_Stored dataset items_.

# acyltransferase activity, transferring groups other than amino-acyl groups

Organism: Danio rerio
Source: Gene Ontology annotations
Aspect: molecular function
Evidence codes: IBA biological aspect of ancestor; IDA direct assay; IEA electronic annotation; ISS sequence or structural similarity

Catalysis of the transfer of an acyl group, other than amino-acyl, from one compound (donor) to another (acceptor).

Genes annotated directly (5):
- mboat7 (membrane bound O-acyltransferase domain containing 7): enables, ISS
- si:ch73-106k19.2 (si:ch73-106k19.2): enables, IEA; IBA
- si:dkey-76k16.6 (si:dkey-76k16.6): enables, IEA; IBA
- zdhhc3a (zDHHC palmitoyltransferase 3a): enables, IDA PMID:28167757
- zdhhc7 (zDHHC palmitoyltransferase 7): enables, IDA PMID:28167757

Genes annotated directly: enables, IEA (41):
nat9 dgat1b gpat3 lpcat4 lpcat2 naa50 osgep naa20 oacyl agpat9l kat14 naa80 naa60 elp3 sat2a.1 nat8 nat14 mogat3a dgat2 lcat sat2b oxsm gnpat soat1 aspnat
gnpat2 osgepl1 kat2a naa30 mogat2 pla2g15 soat2 gpat2 nat16l nat16 gpam acat1 lpcat1 naa40 kat2b nat8l2

Genes annotated directly: enables, IBA (4):
- plaat1 (phospholipase A and acyltransferase 1)
- plaat1l.1 (phospholipase A and acyltransferase 1l.1)
- plaat1l.2 (phospholipase A and acyltransferase 1l.2)
- rarres3 (retinoic acid receptor responder 3)

Further genes annotated to more specific terms (109):
zdhhc20b, alas2, si:ch211-256m1.8, zdhhc12b, si:dkeyp-50b9.1, sirt3, zdhhc2, zdhhc5b, pafah1b3, zdhhc23a, lclat1, sptssa, casd1, elovl8b, elovl6, si:dkey-103i16.6, sirt1, sirt2, zdhhc18b, lratb.1, taf1, abhd5a, zdhhc16a, zdhhc6, fasn,
lpcat3, mboat4, si:dkey-30k22.5, zdhhc20a, sirt5, zdhhc24, abhd4, cers4a, cers3a, pigw, zdhhc13, porcn, elovl7a, zdhhc23b, agpat4, zdhhc12a, kat6b, si:rp71-1f1.4, elovl1b, cpt1b, mcm3ap, chatb, gtf3c4, cers3b, cers1,
kat8, agpat5, tafazzin, si:dkey-78a14.4, nmt1b, aldh7a1, kat5b, ncoa3, pdhx, ep300b, zdhhc18a, si:rp71-1f1.6, zdhhc11, esco2, im:6904045, elovl2, sptlc2a, zdhhc21, cpt1ab, kat6a, pks1, zdhhc14, cers4b, abhd8a, cpt1aa,
hhat, atat1, ep300a, si:rp71-1f1.5, mcat, zdhhc22, zdhhc8b, esco1, zdhhc9, lrata, fasn2, nmt2, cratb, sptssb, meaf6, crebbpb, abhd5b, tlcd3ba, zdhhc1, cpt2, cers2b, sptlc3, lipt2, zdhhc16b, gcat,
agpat3, zdhhc17, crebbpa, im:6906574, sirt7, chata, cers6, si:ch211-223a10.1, zdhhc5a

Identifier: GO:0016747
Synonyms: transferase activity, transferring acyl groups other than amino-acyl groups
Parent terms: is a acyltransferase activity
Child terms with annotated genes: acetyl-CoA C-acyltransferase activity (1); fatty acid synthase activity (1); 3-oxoacyl-[acyl-carrier-protein] synthase activity (4); glycerol-3-phosphate O-acyltransferase activity (3); phosphatidylcholine-sterol O-acyltransferase activity (1); sterol O-acyltransferase activity (2); fatty acid elongase activity (5); carnitine O-acyltransferase activity (6); acetyltransferase activity (57); palmitoyltransferase activity (36); acylglycerol O-acyltransferase activity (13); serine O-acyltransferase activity (1); malonyltransferase activity (4); succinyltransferase activity (1); myristoyltransferase activity (7); protein-cysteine S-acyltransferase activity (27); glucosaminyl-phosphatidylinositol O-acyltransferase activity (1); lipoyl(octanoyl) transferase activity (1); plasmalogen synthase activity (2); phosphatidylcholine-retinol O-acyltransferase activity (3); 1-acylglycerophosphocholine O-acyltransferase activity (6); 1-alkylglycerophosphocholine O-acyltransferase activity (2); retinol O-fatty-acyltransferase activity (1); sphingosine N-acyltransferase activity (8); tRNA N(6)-L-threonylcarbamoyladenine synthase activity (2); lysophospholipid acyltransferase activity (14); peptide N-succinyltransferase activity (1); peptide glutaryltransferase activity (1); protein N-acyltransferase activity (25); NAD-dependent protein demyristoylase activity (1); NAD-dependent protein depalmitoylase activity (1); NAD-dependent protein lysine deacylase activity (7); palmitoleoyltransferase activity (1)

_Your goal_. Starting with the line with "Genes annotated directly: enables, IEA" above and going on through the line with "Identifier: GO:0016747", transcribe every line exactly, both ends included, and add nothing.

_Result_.
Genes annotated directly: enables, IEA (41):
nat9 dgat1b gpat3 lpcat4 lpcat2 naa50 osgep naa20 oacyl agpat9l kat14 naa80 naa60 elp3 sat2a.1 nat8 nat14 mogat3a dgat2 lcat sat2b oxsm gnpat soat1 aspnat
gnpat2 osgepl1 kat2a naa30 mogat2 pla2g15 soat2 gpat2 nat16l nat16 gpam acat1 lpcat1 naa40 kat2b nat8l2

Genes annotated directly: enables, IBA (4):
- plaat1 (phospholipase A and acyltransferase 1)
- plaat1l.1 (phospholipase A and acyltransferase 1l.1)
- plaat1l.2 (phospholipase A and acyltransferase 1l.2)
- rarres3 (retinoic acid receptor responder 3)

Further genes annotated to more specific terms (109):
zdhhc20b, alas2, si:ch211-256m1.8, zdhhc12b, si:dkeyp-50b9.1, sirt3, zdhhc2, zdhhc5b, pafah1b3, zdhhc23a, lclat1, sptssa, casd1, elovl8b, elovl6, si:dkey-103i16.6, sirt1, sirt2, zdhhc18b, lratb.1, taf1, abhd5a, zdhhc16a, zdhhc6, fasn,
lpcat3, mboat4, si:dkey-30k22.5, zdhhc20a, sirt5, zdhhc24, abhd4, cers4a, cers3a, pigw, zdhhc13, porcn, elovl7a, zdhhc23b, agpat4, zdhhc12a, kat6b, si:rp71-1f1.4, elovl1b, cpt1b, mcm3ap, chatb, gtf3c4, cers3b, cers1,
kat8, agpat5, tafazzin, si:dkey-78a14.4, nmt1b, aldh7a1, kat5b, ncoa3, pdhx, ep300b, zdhhc18a, si:rp71-1f1.6, zdhhc11, esco2, im:6904045, elovl2, sptlc2a, zdhhc21, cpt1ab, kat6a, pks1, zdhhc14, cers4b, abhd8a, cpt1aa,
hhat, atat1, ep300a, si:rp71-1f1.5, mcat, zdhhc22, zdhhc8b, esco1, zdhhc9, lrata, fasn2, nmt2, cratb, sptssb, meaf6, crebbpb, abhd5b, tlcd3ba, zdhhc1, cpt2, cers2b, sptlc3, lipt2, zdhhc16b, gcat,
agpat3, zdhhc17, crebbpa, im:6906574, sirt7, chata, cers6, si:ch211-223a10.1, zdhhc5a

Identifier: GO:0016747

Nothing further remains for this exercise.